# [Directions]
Set out exactly, line by line, the stretch of data below that begins at the line containing "- hsa-miR-15a-3p" and ends at the line containing "- hsa-miR-5704", with both ends kept.

# [Working data]
Organism: Homo sapiens
Source: miEAA, GO Annotations indirect mature

microRNAs (124):
- hsa-let-7a-5p
- hsa-let-7b-5p
- hsa-let-7c-5p
- hsa-let-7d-5p
- hsa-let-7e-5p
- hsa-let-7f-5p
- hsa-let-7g-5p
- hsa-let-7i-5p
- hsa-miR-10a-5p
- hsa-miR-10b-3p
- hsa-miR-122-5p
- hsa-miR-1224-5p
- hsa-miR-125a-3p
- hsa-miR-1267
- hsa-miR-1288-5p
- hsa-miR-129-5p
- hsa-miR-1295b-3p
- hsa-miR-1304-3p
- hsa-miR-1304-5p
- hsa-miR-130b-5p
- hsa-miR-132-3p
- hsa-miR-143-5p
- hsa-miR-15a-3p
- hsa-miR-187-5p
- hsa-miR-18a-3p
- hsa-miR-203b-3p
- hsa-miR-205-5p
- hsa-miR-221-3p
- hsa-miR-222-3p
- hsa-miR-26a-1-3p
- hsa-miR-26a-2-3p
- hsa-miR-30a-5p
- hsa-miR-30b-5p
- hsa-miR-30c-5p
- hsa-miR-30d-5p
- hsa-miR-30e-5p
- hsa-miR-3121-3p
- hsa-miR-3122
- hsa-miR-3135b
- hsa-miR-3148
- hsa-miR-3150b-3p
- hsa-miR-3164
- hsa-miR-3183
- hsa-miR-32-3p
- hsa-miR-33a-3p
- hsa-miR-3652
- hsa-miR-367-5p
- hsa-miR-378a-5p
- hsa-miR-3913-5p
- hsa-miR-3915
- hsa-miR-3934-5p
- hsa-miR-4278
- hsa-miR-431-5p
- hsa-miR-4326
- hsa-miR-4330
- hsa-miR-4421
- hsa-miR-4430
- hsa-miR-4458
- hsa-miR-4500
- hsa-miR-450a-1-3p
- hsa-miR-4635
- hsa-miR-4639-3p
- hsa-miR-4643
- hsa-miR-466
- hsa-miR-4668-5p
- hsa-miR-4680-5p
- hsa-miR-4689
- hsa-miR-4716-3p
- hsa-miR-4717-5p
- hsa-miR-4723-3p
- hsa-miR-4731-3p
- hsa-miR-4753-3p
- hsa-miR-4757-5p
- hsa-miR-4762-5p
- hsa-miR-4784
- hsa-miR-4789-3p
- hsa-miR-4801
- hsa-miR-504-3p
- hsa-miR-506-5p
- hsa-miR-526b-5p
- hsa-miR-548c-3p
- hsa-miR-548v
- hsa-miR-564
- hsa-miR-5693
- hsa-miR-5698
- hsa-miR-5699-3p
- hsa-miR-5701
- hsa-miR-5704
- hsa-miR-574-5p
- hsa-miR-578
- hsa-miR-625-5p
- hsa-miR-627-3p
- hsa-miR-628-5p
- hsa-miR-640
- hsa-miR-6499-3p
- hsa-miR-6513-5p
- hsa-miR-6731-3p
- hsa-miR-6732-5p
- hsa-miR-6744-3p
- hsa-miR-6769b-3p
- hsa-miR-6780a-3p
- hsa-miR-6790-3p
- hsa-miR-6794-3p
- hsa-miR-6794-5p
- hsa-miR-6805-5p
- hsa-miR-6817-3p
- hsa-miR-6820-3p
- hsa-miR-6821-3p
- hsa-miR-6858-5p
- hsa-miR-6867-5p
- hsa-miR-6873-3p
- hsa-miR-6878-3p
- hsa-miR-6881-3p
- hsa-miR-6888-5p
- hsa-miR-7110-3p
- hsa-miR-7111-3p
- hsa-miR-7158-3p
- hsa-miR-764
- hsa-miR-7855-5p
- hsa-miR-8055
- hsa-miR-891a-3p
- hsa-miR-892c-5p
- hsa-miR-98-5p
- hsa-miR-99a-5p

microRNA set: regulation of mast cell activation (GO:0033003)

# [Result]
- hsa-miR-15a-3p
- hsa-miR-187-5p
- hsa-miR-18a-3p
- hsa-miR-203b-3p
- hsa-miR-205-5p
- hsa-miR-221-3p
- hsa-miR-222-3p
- hsa-miR-26a-1-3p
- hsa-miR-26a-2-3p
- hsa-miR-30a-5p
- hsa-miR-30b-5p
- hsa-miR-30c-5p
- hsa-miR-30d-5p
- hsa-miR-30e-5p
- hsa-miR-3121-3p
- hsa-miR-3122
- hsa-miR-3135b
- hsa-miR-3148
- hsa-miR-3150b-3p
- hsa-miR-3164
- hsa-miR-3183
- hsa-miR-32-3p
- hsa-miR-33a-3p
- hsa-miR-3652
- hsa-miR-367-5p
- hsa-miR-378a-5p
- hsa-miR-3913-5p
- hsa-miR-3915
- hsa-miR-3934-5p
- hsa-miR-4278
- hsa-miR-431-5p
- hsa-miR-4326
- hsa-miR-4330
- hsa-miR-4421
- hsa-miR-4430
- hsa-miR-4458
- hsa-miR-4500
- hsa-miR-450a-1-3p
- hsa-miR-4635
- hsa-miR-4639-3p
- hsa-miR-4643
- hsa-miR-466
- hsa-miR-4668-5p
- hsa-miR-4680-5p
- hsa-miR-4689
- hsa-miR-4716-3p
- hsa-miR-4717-5p
- hsa-miR-4723-3p
- hsa-miR-4731-3p
- hsa-miR-4753-3p
- hsa-miR-4757-5p
- hsa-miR-4762-5p
- hsa-miR-4784
- hsa-miR-4789-3p
- hsa-miR-4801
- hsa-miR-504-3p
- hsa-miR-506-5p
- hsa-miR-526b-5p
- hsa-miR-548c-3p
- hsa-miR-548v
- hsa-miR-564
- hsa-miR-5693
- hsa-miR-5698
- hsa-miR-5699-3p
- hsa-miR-5701
- hsa-miR-5704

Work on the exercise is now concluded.